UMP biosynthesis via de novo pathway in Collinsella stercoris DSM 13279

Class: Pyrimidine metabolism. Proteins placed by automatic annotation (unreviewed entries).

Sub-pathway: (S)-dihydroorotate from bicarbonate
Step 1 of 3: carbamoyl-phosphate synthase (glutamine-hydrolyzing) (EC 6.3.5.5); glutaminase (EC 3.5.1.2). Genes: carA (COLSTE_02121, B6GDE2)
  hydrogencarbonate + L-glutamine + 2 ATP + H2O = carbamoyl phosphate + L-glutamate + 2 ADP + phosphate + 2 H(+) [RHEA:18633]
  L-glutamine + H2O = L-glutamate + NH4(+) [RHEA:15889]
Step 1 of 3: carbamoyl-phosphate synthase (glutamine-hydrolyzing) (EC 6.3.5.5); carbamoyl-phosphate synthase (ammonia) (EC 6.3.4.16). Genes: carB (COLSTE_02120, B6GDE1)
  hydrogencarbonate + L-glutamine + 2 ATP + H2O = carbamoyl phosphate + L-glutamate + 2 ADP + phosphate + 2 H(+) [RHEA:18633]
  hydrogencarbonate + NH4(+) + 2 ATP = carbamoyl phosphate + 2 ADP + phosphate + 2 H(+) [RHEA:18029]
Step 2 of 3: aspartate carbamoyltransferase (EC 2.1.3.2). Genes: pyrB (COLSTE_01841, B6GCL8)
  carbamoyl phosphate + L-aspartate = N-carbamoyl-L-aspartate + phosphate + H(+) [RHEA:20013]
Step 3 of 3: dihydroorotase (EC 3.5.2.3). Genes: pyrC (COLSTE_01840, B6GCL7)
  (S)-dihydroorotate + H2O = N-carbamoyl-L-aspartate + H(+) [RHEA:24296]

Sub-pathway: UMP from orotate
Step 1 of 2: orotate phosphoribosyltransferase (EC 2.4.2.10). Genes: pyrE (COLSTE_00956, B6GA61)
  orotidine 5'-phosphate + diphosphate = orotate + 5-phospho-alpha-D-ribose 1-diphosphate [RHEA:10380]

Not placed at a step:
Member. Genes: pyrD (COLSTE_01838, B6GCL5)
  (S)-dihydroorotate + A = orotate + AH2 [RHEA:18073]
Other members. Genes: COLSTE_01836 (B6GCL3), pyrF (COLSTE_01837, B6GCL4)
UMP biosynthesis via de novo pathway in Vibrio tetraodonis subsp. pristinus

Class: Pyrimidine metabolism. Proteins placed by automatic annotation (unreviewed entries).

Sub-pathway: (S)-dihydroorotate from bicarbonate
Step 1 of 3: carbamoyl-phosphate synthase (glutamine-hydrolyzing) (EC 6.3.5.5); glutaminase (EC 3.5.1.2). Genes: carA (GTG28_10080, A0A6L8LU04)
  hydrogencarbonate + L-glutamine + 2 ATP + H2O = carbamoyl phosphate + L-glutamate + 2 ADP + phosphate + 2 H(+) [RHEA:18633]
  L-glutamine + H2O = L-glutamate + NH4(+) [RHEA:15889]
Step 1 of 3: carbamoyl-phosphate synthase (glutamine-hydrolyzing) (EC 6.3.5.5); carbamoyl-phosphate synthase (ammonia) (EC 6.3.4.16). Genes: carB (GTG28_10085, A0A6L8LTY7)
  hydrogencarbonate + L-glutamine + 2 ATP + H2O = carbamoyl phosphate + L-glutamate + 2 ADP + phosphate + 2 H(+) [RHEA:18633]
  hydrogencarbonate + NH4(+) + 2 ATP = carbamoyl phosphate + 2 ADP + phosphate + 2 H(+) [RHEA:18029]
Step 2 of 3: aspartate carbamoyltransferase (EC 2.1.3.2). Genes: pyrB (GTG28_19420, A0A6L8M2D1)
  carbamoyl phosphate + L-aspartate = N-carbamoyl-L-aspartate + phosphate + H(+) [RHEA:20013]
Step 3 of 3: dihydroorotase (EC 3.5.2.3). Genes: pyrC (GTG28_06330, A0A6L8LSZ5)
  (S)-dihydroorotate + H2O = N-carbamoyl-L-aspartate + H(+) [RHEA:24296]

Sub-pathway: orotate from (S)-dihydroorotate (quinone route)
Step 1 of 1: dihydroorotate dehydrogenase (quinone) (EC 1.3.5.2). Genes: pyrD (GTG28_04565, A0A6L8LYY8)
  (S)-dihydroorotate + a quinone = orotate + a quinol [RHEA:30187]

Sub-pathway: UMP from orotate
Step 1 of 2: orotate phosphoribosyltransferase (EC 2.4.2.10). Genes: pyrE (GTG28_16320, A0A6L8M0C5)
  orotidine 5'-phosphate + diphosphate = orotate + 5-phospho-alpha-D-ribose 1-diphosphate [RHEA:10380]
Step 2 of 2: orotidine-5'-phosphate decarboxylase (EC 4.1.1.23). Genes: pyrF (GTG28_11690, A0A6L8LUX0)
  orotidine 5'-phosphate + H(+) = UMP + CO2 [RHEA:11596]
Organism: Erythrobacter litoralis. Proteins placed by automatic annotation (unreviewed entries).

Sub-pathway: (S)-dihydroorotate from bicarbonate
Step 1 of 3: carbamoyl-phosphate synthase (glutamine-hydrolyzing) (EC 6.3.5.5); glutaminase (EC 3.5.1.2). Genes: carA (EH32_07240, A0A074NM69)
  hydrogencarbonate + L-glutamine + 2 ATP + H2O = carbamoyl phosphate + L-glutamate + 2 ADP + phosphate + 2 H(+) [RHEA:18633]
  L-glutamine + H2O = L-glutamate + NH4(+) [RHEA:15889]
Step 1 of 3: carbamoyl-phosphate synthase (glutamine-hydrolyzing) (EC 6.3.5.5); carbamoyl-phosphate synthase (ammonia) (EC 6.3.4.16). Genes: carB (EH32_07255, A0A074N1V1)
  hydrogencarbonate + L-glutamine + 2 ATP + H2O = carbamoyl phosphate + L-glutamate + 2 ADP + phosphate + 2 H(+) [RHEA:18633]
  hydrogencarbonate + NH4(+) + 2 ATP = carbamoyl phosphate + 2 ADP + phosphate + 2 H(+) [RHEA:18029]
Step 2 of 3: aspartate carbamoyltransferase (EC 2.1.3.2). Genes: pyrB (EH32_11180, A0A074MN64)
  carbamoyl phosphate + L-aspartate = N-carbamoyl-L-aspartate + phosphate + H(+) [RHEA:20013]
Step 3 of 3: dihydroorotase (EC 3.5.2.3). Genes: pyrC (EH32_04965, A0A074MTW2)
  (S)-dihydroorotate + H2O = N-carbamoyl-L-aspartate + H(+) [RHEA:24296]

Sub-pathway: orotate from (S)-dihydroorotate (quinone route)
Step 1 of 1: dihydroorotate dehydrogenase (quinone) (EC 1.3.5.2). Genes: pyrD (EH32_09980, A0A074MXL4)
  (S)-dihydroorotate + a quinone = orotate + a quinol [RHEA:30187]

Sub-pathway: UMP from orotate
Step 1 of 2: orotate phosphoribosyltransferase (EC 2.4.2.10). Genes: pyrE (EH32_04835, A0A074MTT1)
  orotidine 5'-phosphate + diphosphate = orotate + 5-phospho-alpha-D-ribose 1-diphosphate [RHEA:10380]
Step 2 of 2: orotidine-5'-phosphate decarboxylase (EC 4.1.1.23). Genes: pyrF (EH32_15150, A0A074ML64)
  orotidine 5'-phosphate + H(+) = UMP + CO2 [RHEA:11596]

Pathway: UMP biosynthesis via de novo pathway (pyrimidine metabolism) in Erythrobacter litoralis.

• [TASK ITEM] Transcribe the entries above, every line exactly as it reads.

• [ANSWER SECTION]
UMP biosynthesis via de novo pathway in Collinsella stercoris DSM 13279

Class: Pyrimidine metabolism. Proteins placed by automatic annotation (unreviewed entries).

Sub-pathway: (S)-dihydroorotate from bicarbonate
Step 1 of 3: carbamoyl-phosphate synthase (glutamine-hydrolyzing) (EC 6.3.5.5); glutaminase (EC 3.5.1.2). Genes: carA (COLSTE_02121, B6GDE2)
  hydrogencarbonate + L-glutamine + 2 ATP + H2O = carbamoyl phosphate + L-glutamate + 2 ADP + phosphate + 2 H(+) [RHEA:18633]
  L-glutamine + H2O = L-glutamate + NH4(+) [RHEA:15889]
Step 1 of 3: carbamoyl-phosphate synthase (glutamine-hydrolyzing) (EC 6.3.5.5); carbamoyl-phosphate synthase (ammonia) (EC 6.3.4.16). Genes: carB (COLSTE_02120, B6GDE1)
  hydrogencarbonate + L-glutamine + 2 ATP + H2O = carbamoyl phosphate + L-glutamate + 2 ADP + phosphate + 2 H(+) [RHEA:18633]
  hydrogencarbonate + NH4(+) + 2 ATP = carbamoyl phosphate + 2 ADP + phosphate + 2 H(+) [RHEA:18029]
Step 2 of 3: aspartate carbamoyltransferase (EC 2.1.3.2). Genes: pyrB (COLSTE_01841, B6GCL8)
  carbamoyl phosphate + L-aspartate = N-carbamoyl-L-aspartate + phosphate + H(+) [RHEA:20013]
Step 3 of 3: dihydroorotase (EC 3.5.2.3). Genes: pyrC (COLSTE_01840, B6GCL7)
  (S)-dihydroorotate + H2O = N-carbamoyl-L-aspartate + H(+) [RHEA:24296]

Sub-pathway: UMP from orotate
Step 1 of 2: orotate phosphoribosyltransferase (EC 2.4.2.10). Genes: pyrE (COLSTE_00956, B6GA61)
  orotidine 5'-phosphate + diphosphate = orotate + 5-phospho-alpha-D-ribose 1-diphosphate [RHEA:10380]

Not placed at a step:
Member. Genes: pyrD (COLSTE_01838, B6GCL5)
  (S)-dihydroorotate + A = orotate + AH2 [RHEA:18073]
Other members. Genes: COLSTE_01836 (B6GCL3), pyrF (COLSTE_01837, B6GCL4)
UMP biosynthesis via de novo pathway in Vibrio tetraodonis subsp. pristinus

Class: Pyrimidine metabolism. Proteins placed by automatic annotation (unreviewed entries).

Sub-pathway: (S)-dihydroorotate from bicarbonate
Step 1 of 3: carbamoyl-phosphate synthase (glutamine-hydrolyzing) (EC 6.3.5.5); glutaminase (EC 3.5.1.2). Genes: carA (GTG28_10080, A0A6L8LU04)
  hydrogencarbonate + L-glutamine + 2 ATP + H2O = carbamoyl phosphate + L-glutamate + 2 ADP + phosphate + 2 H(+) [RHEA:18633]
  L-glutamine + H2O = L-glutamate + NH4(+) [RHEA:15889]
Step 1 of 3: carbamoyl-phosphate synthase (glutamine-hydrolyzing) (EC 6.3.5.5); carbamoyl-phosphate synthase (ammonia) (EC 6.3.4.16). Genes: carB (GTG28_10085, A0A6L8LTY7)
  hydrogencarbonate + L-glutamine + 2 ATP + H2O = carbamoyl phosphate + L-glutamate + 2 ADP + phosphate + 2 H(+) [RHEA:18633]
  hydrogencarbonate + NH4(+) + 2 ATP = carbamoyl phosphate + 2 ADP + phosphate + 2 H(+) [RHEA:18029]
Step 2 of 3: aspartate carbamoyltransferase (EC 2.1.3.2). Genes: pyrB (GTG28_19420, A0A6L8M2D1)
  carbamoyl phosphate + L-aspartate = N-carbamoyl-L-aspartate + phosphate + H(+) [RHEA:20013]
Step 3 of 3: dihydroorotase (EC 3.5.2.3). Genes: pyrC (GTG28_06330, A0A6L8LSZ5)
  (S)-dihydroorotate + H2O = N-carbamoyl-L-aspartate + H(+) [RHEA:24296]

Sub-pathway: orotate from (S)-dihydroorotate (quinone route)
Step 1 of 1: dihydroorotate dehydrogenase (quinone) (EC 1.3.5.2). Genes: pyrD (GTG28_04565, A0A6L8LYY8)
  (S)-dihydroorotate + a quinone = orotate + a quinol [RHEA:30187]

Sub-pathway: UMP from orotate
Step 1 of 2: orotate phosphoribosyltransferase (EC 2.4.2.10). Genes: pyrE (GTG28_16320, A0A6L8M0C5)
  orotidine 5'-phosphate + diphosphate = orotate + 5-phospho-alpha-D-ribose 1-diphosphate [RHEA:10380]
Step 2 of 2: orotidine-5'-phosphate decarboxylase (EC 4.1.1.23). Genes: pyrF (GTG28_11690, A0A6L8LUX0)
  orotidine 5'-phosphate + H(+) = UMP + CO2 [RHEA:11596]
Organism: Erythrobacter litoralis. Proteins placed by automatic annotation (unreviewed entries).

Sub-pathway: (S)-dihydroorotate from bicarbonate
Step 1 of 3: carbamoyl-phosphate synthase (glutamine-hydrolyzing) (EC 6.3.5.5); glutaminase (EC 3.5.1.2). Genes: carA (EH32_07240, A0A074NM69)
  hydrogencarbonate + L-glutamine + 2 ATP + H2O = carbamoyl phosphate + L-glutamate + 2 ADP + phosphate + 2 H(+) [RHEA:18633]
  L-glutamine + H2O = L-glutamate + NH4(+) [RHEA:15889]
Step 1 of 3: carbamoyl-phosphate synthase (glutamine-hydrolyzing) (EC 6.3.5.5); carbamoyl-phosphate synthase (ammonia) (EC 6.3.4.16). Genes: carB (EH32_07255, A0A074N1V1)
  hydrogencarbonate + L-glutamine + 2 ATP + H2O = carbamoyl phosphate + L-glutamate + 2 ADP + phosphate + 2 H(+) [RHEA:18633]
  hydrogencarbonate + NH4(+) + 2 ATP = carbamoyl phosphate + 2 ADP + phosphate + 2 H(+) [RHEA:18029]
Step 2 of 3: aspartate carbamoyltransferase (EC 2.1.3.2). Genes: pyrB (EH32_11180, A0A074MN64)
  carbamoyl phosphate + L-aspartate = N-carbamoyl-L-aspartate + phosphate + H(+) [RHEA:20013]
Step 3 of 3: dihydroorotase (EC 3.5.2.3). Genes: pyrC (EH32_04965, A0A074MTW2)
  (S)-dihydroorotate + H2O = N-carbamoyl-L-aspartate + H(+) [RHEA:24296]

Sub-pathway: orotate from (S)-dihydroorotate (quinone route)
Step 1 of 1: dihydroorotate dehydrogenase (quinone) (EC 1.3.5.2). Genes: pyrD (EH32_09980, A0A074MXL4)
  (S)-dihydroorotate + a quinone = orotate + a quinol [RHEA:30187]

Sub-pathway: UMP from orotate
Step 1 of 2: orotate phosphoribosyltransferase (EC 2.4.2.10). Genes: pyrE (EH32_04835, A0A074MTT1)
  orotidine 5'-phosphate + diphosphate = orotate + 5-phospho-alpha-D-ribose 1-diphosphate [RHEA:10380]
Step 2 of 2: orotidine-5'-phosphate decarboxylase (EC 4.1.1.23). Genes: pyrF (EH32_15150, A0A074ML64)
  orotidine 5'-phosphate + H(+) = UMP + CO2 [RHEA:11596]

Pathway: UMP biosynthesis via de novo pathway (pyrimidine metabolism) in Erythrobacter litoralis.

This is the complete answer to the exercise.